Otherwise, restart the service (systemctl --user restart nanoclaw or launchctl kickstart -k gui/$(id -u)/com.nanoclaw) to pick up the new channel.
Channel Info
- type:
github - terminology: GitHub has "repositories" containing "pull requests" and "issues." Each PR or issue comment thread is a separate conversation.

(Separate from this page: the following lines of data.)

One subsystem of v4.1.2 (Halion1/dFBA-Y.lipo), a genome-scale metabolic model of Yarrowia lipolytica: 20 reactions and 11 genes.

1. aldehyde dehydrogenase (3-aminopropanal, NAD), EC 1.2.1.3
   H2O + NAD + 3-aminopropanal => beta-alanine + 2 H+ + NADH  (cytoplasm)
   Genes: YALI0C03025g or YALI0D07942g or YALI0E00264g or YALI0F04444g
   Evidence: PMID 12586697
   Note: Reaction included due to bidirectional BLAST with S. cerevisiae gene, added by getModelFromHomology

2. aldehyde dehydrogenase (acetaldehyde, NADP), EC 1.2.1.4
   acetaldehyde + H2O + NADP(+) => acetate + 2 H+ + NADPH  (cytoplasm)
   Genes: YALI0C03025g or YALI0D07942g or YALI0E00264g or YALI0F04444g
   Evidence: PMID 15256563
   Note: Reaction included due to orthology with S. cerevisiae gene, added by getModelFromHomology

3. aldehyde dehydrogenase (acetylaldehyde, NAD), EC 1.2.1.5
   acetaldehyde + H2O + NAD => acetate + 2 H+ + NADH  (mitochondrion)
   Genes: YALI0C03025g or YALI0D07942g or YALI0E00264g or YALI0F04444g
   Evidence: PMID 15256563
   Note: Reaction included due to orthology with S. cerevisiae gene, added by getModelFromHomology

4. aldehyde dehydrogenase (acetylaldehyde, NADP), EC 1.2.1.5
   acetaldehyde + H2O + NADP(+) => acetate + 2 H+ + NADPH  (mitochondrion)
   Genes: YALI0C03025g or YALI0D07942g or YALI0E00264g or YALI0F04444g
   Evidence: PMID 15256563
   Note: Reaction included due to orthology with S. cerevisiae gene, added by getModelFromHomology

5. aldehyde dehydrogenase (indole-3-acetaldehyde, NAD), EC 1.2.1.5
   H2O + indol-3-ylacetaldehyde + NAD => 2 H+ + indole-3-acetate + NADH  (mitochondrion)
   Genes: YALI0C03025g or YALI0D07942g or YALI0E00264g or YALI0F04444g
   Note: Reaction included due to orthology with S. cerevisiae gene, added by getModelFromHomology

6. aldehyde dehydrogenase (indole-3-acetaldehyde, NADP), EC 1.2.1.4
   H2O + indol-3-ylacetaldehyde + NADP(+) => 2 H+ + indole-3-acetate + NADPH  (cytoplasm)
   Genes: YALI0C03025g or YALI0D07942g or YALI0E00264g or YALI0F04444g
   Note: Reaction included due to orthology with S. cerevisiae gene, added by getModelFromHomology

7. aldehyde dehydrogenase (indole-3-acetaldehyde, NADP), EC 1.2.1.5
   H2O + indol-3-ylacetaldehyde + NADP(+) => 2 H+ + indole-3-acetate + NADPH  (mitochondrion)
   Genes: YALI0C03025g or YALI0D07942g or YALI0E00264g or YALI0F04444g
   Evidence: PMID 9675847
   Note: Reaction included due to orthology with S. cerevisiae gene, added by getModelFromHomology

8. aldehyde dehydrogenase (phenylacetaldehyde, NAD), EC 1.2.1.3
   H2O + NAD + phenylacetaldehyde => 2 H+ + NADH + phenylacetic acid  (cytoplasm)
   Genes: YALI0C03025g or YALI0D07942g or YALI0E00264g or YALI0F04444g
   Evidence: PMID 8801420
   Note: Reaction included due to bidirectional BLAST with S. cerevisiae gene, added by getModelFromHomology

9. Aminobutyraldehyde dehydrogenase, EC 1.2.1.5
   4-aminobutanal + H2O + NAD => gamma-aminobutyrate + 2 H+ + NADH  (mitochondrion)
   Genes: YALI0C03025g or YALI0D07942g or YALI0E00264g or YALI0F04444g

10. ATP phosphoribosyltransferase, EC 2.4.2.17
   ATP + PRPP => diphosphate + 5-phosphoribosyl-ATP  (cytoplasm)
   Genes: YALI0C05170g
   Note: Reaction included due to bidirectional BLAST with S. cerevisiae gene, added by getModelFromHomology

11. phosphoribosyl-ATP pyrophosphatase, EC 1.1.1.23, 3.5.4.19, 3.6.1.31
   H2O + 5-phosphoribosyl-ATP => diphosphate + H+ + 1-(5-phosphoribosyl)-5'-AMP  (cytoplasm)
   Genes: YALI0A15950g
   Note: Reaction included due to bidirectional BLAST with S. cerevisiae gene, added by getModelFromHomology

12. phosphoribosyl-AMP cyclohydrolase, EC 1.1.1.23, 3.5.4.19, 3.6.1.31
   H2O + 1-(5-phosphoribosyl)-5'-AMP => 1-(5-phospho-D-ribosyl)-5-[(5-phospho-D-ribosylamino)methylideneamino]imidazole-4-carboxamide  (cytoplasm)
   Genes: YALI0A15950g
   Evidence: PMID 7049842
   Note: Reaction included due to bidirectional BLAST with S. cerevisiae gene, added by getModelFromHomology

13. 1-(5-phosphoribosyl)-5-[(5-phosphoribosylamino)methylideneamino)imidazole-4-carboxamide isomerase, EC 5.3.1.16
   1-(5-phospho-D-ribosyl)-5-[(5-phospho-D-ribosylamino)methylideneamino]imidazole-4-carboxamide => 5-[(5-phospho-1-deoxy-D-ribulos-1-ylamino)methylideneamino]-1-(5-phospho-D-ribosyl)imidazole-4-carboxamide  (cytoplasm)
   Genes: YALI0F05192g
   Note: Reaction included due to orthology and bidirectional BLAST with S. cerevisiae gene, added by getModelFromHomology

14. Imidazole-glycerol-3-phosphate synthase, EC 2.4.2.-, 4.1.3.-
   5-[(5-phospho-1-deoxy-D-ribulos-1-ylamino)methylideneamino]-1-(5-phospho-D-ribosyl)imidazole-4-carboxamide + L-glutamine => AICAR + D-erythro-1-(imidazol-4-yl)glycerol 3-phosphate + H+ + L-glutamate  (cytoplasm)
   Genes: YALI0C07128g
   Note: Reaction included due to orthology and bidirectional BLAST with S. cerevisiae gene, added by getModelFromHomology

15. imidazoleglycerol-phosphate dehydratase, EC 4.2.1.19
   D-erythro-1-(imidazol-4-yl)glycerol 3-phosphate => 3-(imidazol-4-yl)-2-oxopropyl dihydrogen phosphate + H2O  (cytoplasm)
   Genes: YALI0E33957g
   Note: Reaction included due to orthology and bidirectional BLAST with S. cerevisiae gene, added by getModelFromHomology

16. histidinol-phosphate transaminase, EC 2.6.1.9
   3-(imidazol-4-yl)-2-oxopropyl dihydrogen phosphate + L-glutamate => 2-oxoglutarate + L-histidinol phosphate  (cytoplasm)
   Genes: YALI0E01254g
   Note: Reaction included due to orthology and bidirectional BLAST with S. cerevisiae gene, added by getModelFromHomology

17. histidinol-phosphatase, EC 3.1.3.15
   H2O + L-histidinol phosphate => phosphate + L-histidinol  (cytoplasm)
   Genes: YALI0E05049g
   Note: Identified by MENECO to produce biomass components

18. histidinol dehydrogenase, EC 1.1.1.23, 3.5.4.19, 3.6.1.31
   H2O + 2 NAD + L-histidinol => 3 H+ + L-histidine + 2 NADH  (cytoplasm)
   Genes: YALI0A15950g
   Note: Reaction included due to bidirectional BLAST with S. cerevisiae gene, added by getModelFromHomology

19. acetaldehyde dehydrogenase, EC 1.2.1.3
   acetaldehyde + H2O + NAD => acetate + H+ + NADH  (cytoplasm)
   Genes: YALI0C03025g or YALI0D07942g or YALI0E00264g or YALI0F04444g
   Note: Reaction included due to bidirectional BLAST with S. cerevisiae gene, added by getModelFromHomology

20. raffinose invertase, EC 5.3.1.16
   raffinose => D-fructose + melibiose  (extracellular)
   Genes: YALI0F05192g
   Evidence: PMID 4967422
   Note: Reaction included due to orthology and bidirectional BLAST with S. cerevisiae gene, added by getModelFromHomology

Subsystem: Histidine metabolism
NT5042 (franciscozorrilla/melanie_screen_GEMs): Aromatic Compounds Degradation, B Ketoadipate pathway
Organism: an organism or community that the file does not name
7 reactions and 2 genes.
The model file names no subsystems; reactions are grouped by the subsystem or pathway that their identifiers have in BiGG, VMH, KEGG or MetaCyc.

- H+ + NADH + O2 + Benzoate => NAD+ + Cis-1,2-Dihydroxycyclohexa-3,5-diene-1-carboxylate in the cytosol. Benzoate 1,2-dioxygenase (EC 1.14.12.10), no gene assigned.
- NAD+ + Cis-1,2-Dihydroxycyclohexa-3,5-diene-1-carboxylate => CO2 + NADH + Catechol in the cytosol. 1,2-dihydrodihydroxybenzoate dehydrogenase (EC 1.3.1.25), no gene assigned.
- O2 + Catechol => 2 H+ + Cis,cis-Muconate in the cytosol. Catechol 1,2-dioxygenase; (EC 1.13.11.1), no gene assigned.
- H+ + Cis,cis-Muconate <=> Mucolactone in the cytosol. Muconate cycloisomerase (EC 5.5.1.1), encoded by NC_014334_2_442.
- Mucolactone <=> 5-Oxo-4,5-dihydrofuran-2-acetate in the cytosol. Mucolactone isomerase (EC 5.3.3.4), no gene assigned.
- H2O + 5-Oxo-4,5-dihydrofuran-2-acetate => H+ + 3-Oxoadipate in the cytosol. 3-oxoadipate enol-lactone hydrolase (EC 3.1.1.24), encoded by NC_014334_2_364.
- Succinyl-CoA + 3-Oxoadipate => 3-Oxoadipyl-CoA + Succinate in the cytosol. 3-oxoadipate CoA-transferase (EC 2.8.3.6), no gene assigned.

Genes: NC_014334_2_442, NC_014334_2_364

- how-to-find-id: The platform ID is
github:owner/repo(e.g.github:acme/backend). Each PR/issue becomes its own thread automatically. - supports-threads: yes (PR and issue comment threads are native conversations)
- typical-use: Webhook-driven — the agent receives PR and issue comment events and responds in comment threads when @-mentioned. After the first mention, the thread is subscribed and the agent responds to all follow-up comments.
- default-isolation: Use
per-threadsession mode. Each PR or issue gets its own isolated agent session. Typically wire to a dedicated agent group if the repo contains sensitive code.